Mit klopfendem Herzen trat Skar Anschi entgegen. Sie trug noch immer den bestickten Zeremonienmantel vom vergangenen Abend, aber er war zerfetzt und angekohlt. Ihre rechte Hand und der Arm waren bis zum Ellbogen hinauf bandagiert, und ihr Gesicht war eine Maske aus Schmutz und Ruß und verkrustetem Blut. In ihrer linken Hand blitzte das silberfarbene Metall eines Scanners.
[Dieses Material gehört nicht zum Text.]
Organism: Drosophila melanogaster
Source: Alliance of Genome Resources curated wild-type expression

Genes expressed here (103):
- 14-3-3epsilon (14-3-3epsilon): (adult stage, in situ reporter)
- aop (anterior open): (adult stage, in situ reporter)
- AstA (Allatostatin A): (adult stage, immunohistochemistry) PMID:21165976
- AstA-R1 (Allatostatin A receptor 1): (adult stage, in situ reporter) PMID:24559676; (adult stage, in situ reporter) PMID:30719975; 2 more
- Bsg (Basigin): (adult stage, in situ reporter)
- CaMKII (Calcium/calmodulin-dependent protein kinase II): (adult stage, RNA in situ) PMID:10403830
- cas (castor): (adult stage, in situ reporter) PMID:11335107
- CG1640 (uncharacterized protein): (adult stage, in situ reporter)
- CG1648 (uncharacterized protein): (adult stage, in situ reporter)
- CG6983 (uncharacterized protein): (adult stage, in situ reporter)
- cno (canoe): (adult stage, in situ reporter)
- cv-c (crossveinless c): (adult stage, in situ reporter) PMID:20187142; (adult stage, in situ reporter) PMID:24559676
- DCP2 (Decapping protein 2): (adult stage, in situ reporter) PMID:23300696
- Dh31 (Diuretic hormone 31): (adult stage, in situ reporter) PMID:25455031
- Dh44 (Diuretic hormone 44): (adult stage, in situ reporter)
- dimm (dimmed): (adult stage, in situ reporter) PMID:21165976
- dlp (dally-like): (adult stage, in situ reporter)
- dnc (dunce): (adult stage, in situ reporter) PMID:28076795; (adult stage, protein expression) PMID:1848082
- Dop1R1 (Dopamine 1-like receptor 1): (adult stage, immunohistochemistry) PMID:22361394; (adult stage, immunohistochemistry) PMID:20376353; 3 more
- drk (downstream of receptor kinase): (adult stage, in situ reporter)
- drl (derailed): (adult stage, in situ reporter) PMID:9858681
- Fas2 (Fasciclin 2): (adult stage, in situ reporter)
- Fas3 (Fasciclin 3): (adult stage, in situ reporter)
- fax (failed axon connections): (adult stage, in situ reporter)
- Flo2 (Flotillin 2): (adult stage, in situ reporter)
- FMRFa (FMRFamide): (adult stage, immunohistochemistry) PMID:21165976
- fz2 (frizzled 2): (adult stage, in situ reporter)
- GABA-B-R2 (metabotropic GABA-B receptor subtype 2): (adult stage, in situ reporter) PMID:22361394; (adult stage, immunohistochemistry) PMID:22361394
- Gdi (GDP dissociation inhibitor): (adult stage, in situ reporter)
- gish (gilgamesh): (adult stage, immunohistochemistry) PMID:20826312
- hec (hector): (adult stage, in situ reporter) PMID:22140564
- HisCl1 (Histamine-gated chloride channel subunit 1): (adult stage, immunohistochemistry) PMID:16822982
- homer (homer): (adult stage, immunohistochemistry) PMID:17460067
- Hsp110 (Heat shock protein 110): (adult stage, in situ reporter)
- IA-2 (IA-2 protein tyrosine phosphatase): (adult stage, in situ reporter)
- inc (insomniac): (adult stage, in situ reporter) PMID:23055946
- Inx6 (Innexin 6): (adult stage, immunohistochemistry) PMID:21530256
- kcc (kazachoc): (adult stage, immunohistochemistry) PMID:16943550
- kuz (kuzbanian): (adult stage, in situ reporter)
- Lac (Lachesin): (adult stage, in situ reporter)
- Lamp1 (Lamp1): (adult stage, in situ reporter)
- Lkr (Leucokinin receptor): (adult stage, in situ reporter) PMID:26928065
- lncRNA:let7C (let-7 Complex): (adult stage, in situ reporter) PMID:23160410
- Mef2 (Myocyte enhancer factor 2): (adult stage, in situ reporter) PMID:18446784
- Met (Methoprene-tolerant): (adult stage, in situ reporter) PMID:28522854
- mGluR (metabotropic Glutamate Receptor): (adult stage, immunohistochemistry) PMID:22361394; (adult stage, immunohistochemistry) PMID:11536189
- Mi-2 (Mi-2): (adult stage, in situ reporter)
- Mip (Myoinhibiting peptide precursor): (adult stage, immunohistochemistry) PMID:21165976
- mir-let7 (let-7): (adult stage, in situ reporter) PMID:23160410
- NaCP60E (Na channel protein 60E): (adult stage, immunohistochemistry) PMID:12488978
- Nep2 (Neprilysin 2): (adult stage, in situ reporter)
- NPF (neuropeptide F): (adult stage, in situ reporter) PMID:21826659; (adult stage, in situ reporter) PMID:21165976; 3 more
- Npl4 (Nuclear protein localization 4): (adult stage, in situ reporter)
- orb2 (orb2): (adult stage, immunohistochemistry) PMID:21900268
- ort (ora transientless): (adult stage, immunohistochemistry) PMID:16822982; (adult stage, in situ reporter) PMID:16822982; 1 more
- Pax (Paxillin): (adult stage, in situ reporter)
- Pdcd4 (Programmed cell death 4): (adult stage, in situ reporter)
- per (period): (adult stage, in situ reporter) PMID:10842219
- Pits (Protein interacting with Ttk69 and Sin3A): (adult stage, in situ reporter)
- ple (pale): (adult stage, in situ reporter) PMID:24239353; (adult stage, in situ reporter) PMID:21206762; 2 more
- PpD3 (Protein phosphatase D3): (adult stage, in situ reporter)
- Proc (Proctolin): (adult stage, immunohistochemistry) PMID:21165976
- Rab1 (Rab1): (adult stage, in situ reporter) PMID:22844416
- Rab10 (Rab10): (adult stage, in situ reporter) PMID:22844416
- Rab11 (Rab11): (adult stage, in situ reporter) PMID:22844416
- Rab14 (Rab14): (adult stage, in situ reporter) PMID:22844416
- Rab18 (Rab18): (adult stage, in situ reporter) PMID:22844416
- Rab19 (Rab19): (adult stage, in situ reporter) PMID:22844416
- Rab2 (Rab2): (adult stage, in situ reporter) PMID:22844416
- Rab21 (Rab21): (adult stage, in situ reporter) PMID:22844416
- Rab26 (Rab26): (adult stage, in situ reporter) PMID:22844416
- Rab3 (Rab3): (adult stage, in situ reporter) PMID:22844416
- Rab30 (Rab30): (adult stage, in situ reporter) PMID:22844416
- Rab35 (Rab35): (adult stage, in situ reporter) PMID:22844416
- Rab39 (Rab39): (adult stage, in situ reporter) PMID:22844416
- Rab4 (Rab4): (adult stage, in situ reporter) PMID:22844416
- Rab5 (Rab5): (adult stage, in situ reporter) PMID:22844416
- Rab6 (Rab6): (adult stage, in situ reporter) PMID:22844416
- Rab7 (Rab7): (adult stage, in situ reporter) PMID:22844416
- Rab8 (Rab8): (adult stage, in situ reporter) PMID:22844416
- RabX1 (RabX1): (adult stage, in situ reporter) PMID:22844416
- RabX4 (RabX4): (adult stage, in situ reporter) PMID:22844416
- RabX6 (RabX6): (adult stage, in situ reporter) PMID:22844416
- Rdl (Resistant to dieldrin): (adult stage, immunohistochemistry) PMID:18093529
- robo1 (roundabout 1): (adult stage, immunohistochemistry) PMID:18215236
- scny (scrawny): (adult stage, in situ reporter)
- scrib (scribble): (adult stage, in situ reporter) PMID:27263975; (adult stage, immunohistochemistry) PMID:27263975
- SIFa (SIFamide): (adult stage, immunohistochemistry) PMID:21165976
- Slob (Slowpoke binding protein): (adult stage, in situ reporter) PMID:24133277
- smash (smallish): (adult stage, in situ reporter)
- sNPF (short neuropeptide F precursor): (adult stage, immunohistochemistry) PMID:21165976; (adult stage, in situ reporter) PMID:18803813; 3 more
- sNPF-R (short neuropeptide F receptor): (adult stage, in situ reporter) PMID:22361394
- Tbh (Tyramine beta hydroxylase): (adult stage, immunohistochemistry) PMID:19160504
- Tdc2 (Tyrosine decarboxylase 2): (adult stage, in situ reporter) PMID:21165976
- Tk (Tachykinin): (adult stage, immunohistochemistry) PMID:21165976
- TkR99D (Tachykinin-like receptor at 99D): (adult stage, immunohistochemistry) PMID:16193493
- Tm1 (Tropomyosin 1): (adult stage, in situ reporter)
- TrpA1 (Transient receptor potential cation channel A1): (adult stage, in situ reporter) PMID:24367706
- TyrRII (Tyramine receptor II): (adult stage, in situ reporter) PMID:25743690
- VGAT (Vesicular GABA Transporter): (adult stage, immunohistochemistry) PMID:20435823
- VGlut (Vesicular glutamate transporter): (adult stage, immunohistochemistry) PMID:18302156; (adult stage, in situ reporter) PMID:22361394; 1 more
- Vha55 (Vacuolar H[+]-ATPase 55kD subunit): (adult stage, in situ reporter)
- Vmat (Vesicular monoamine transporter): (pharate adult stage, immunohistochemistry) PMID:16189511

Further genes annotated to more specific terms (6):
- hth (homothorax)
- Swip-1 (Swiprosin-1)
- CtsF (Cathepsin F)
- Sytbeta (Synaptotagmin beta)
- CG32066 (uncharacterized protein)
- gce (germ cell-expressed bHLH-PAS)

Structure: fan-shaped body
The largest synaptic neuropil domain of the adult central complex, located posterior to the ellipsoid body and anterior to the protocerebral bridge (Hanesch et al., 1989; Wolff et al., 2015). The fan-shaped body is composed of a rough 2-dimensional grid of layers and columns (Hanesch et al., 1989; Wolff et al., 2015; Hulse et al., 2021). Eight horizontal layers, numbered bottom to top, form a fan shape and can be divided into vertical columns (sometimes called staves, slices or segments) (Ito et al., 2014; Wolff et al., 2015). An additional, much narrower, 9th layer, which lacks a columnar organization, sits dorsal to layer 8 (Wolff et al., 2015). The number of columns varies for different neuronal types (Scheffer et al., 2020).
Identifier: FBbt:00003679
Synonyms: fan shaped body; FB; fb
Parent terms: is a synaptic neuropil domain; part of central body
Child terms with annotated genes: fan-shaped body layer (10); adult dorsal fan-shaped body (6); adult ventral fan-shaped body (1)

Skar blieb stehen. Es fiel ihm schwer, Worte zu finden. Ganz egal, was er sagen würde, er konnte es nur schlimmer machen. »Es... es freut mich, daß du lebst«, sagte er schließlich. Es waren ungeschickte Worte, die in Anschis Ohren wie böser Hohn klingen mußten, aber die einzigen, die ihm einfielen.

Die junge Errish antwortete auch nicht, sondern starrte ihn eine Sekunde lang aus weit aufgerissenen, leeren Augen an, und ging dann einfach weiter. Skar hob die Hand, wie um ihr den Weg zu verwehren, führte die Bewegung dann aber nicht zu Ende.

Zwischen den Felsen trat Titch heraus. Anschi erstarrte, als sie den titanischen Quorrl in seiner goldenen Rüstung erblickte. Ihre Lippen begannen zu zittern. Langsam, ganz langsam, hob sie die Hand, zielte mit dem Scanner auf Titch - und ließ die Waffe fallen. Mit einem gellenden Schrei stürzte sie sich auf Titch und begann mit den Fäusten auf ihn einzuschlagen.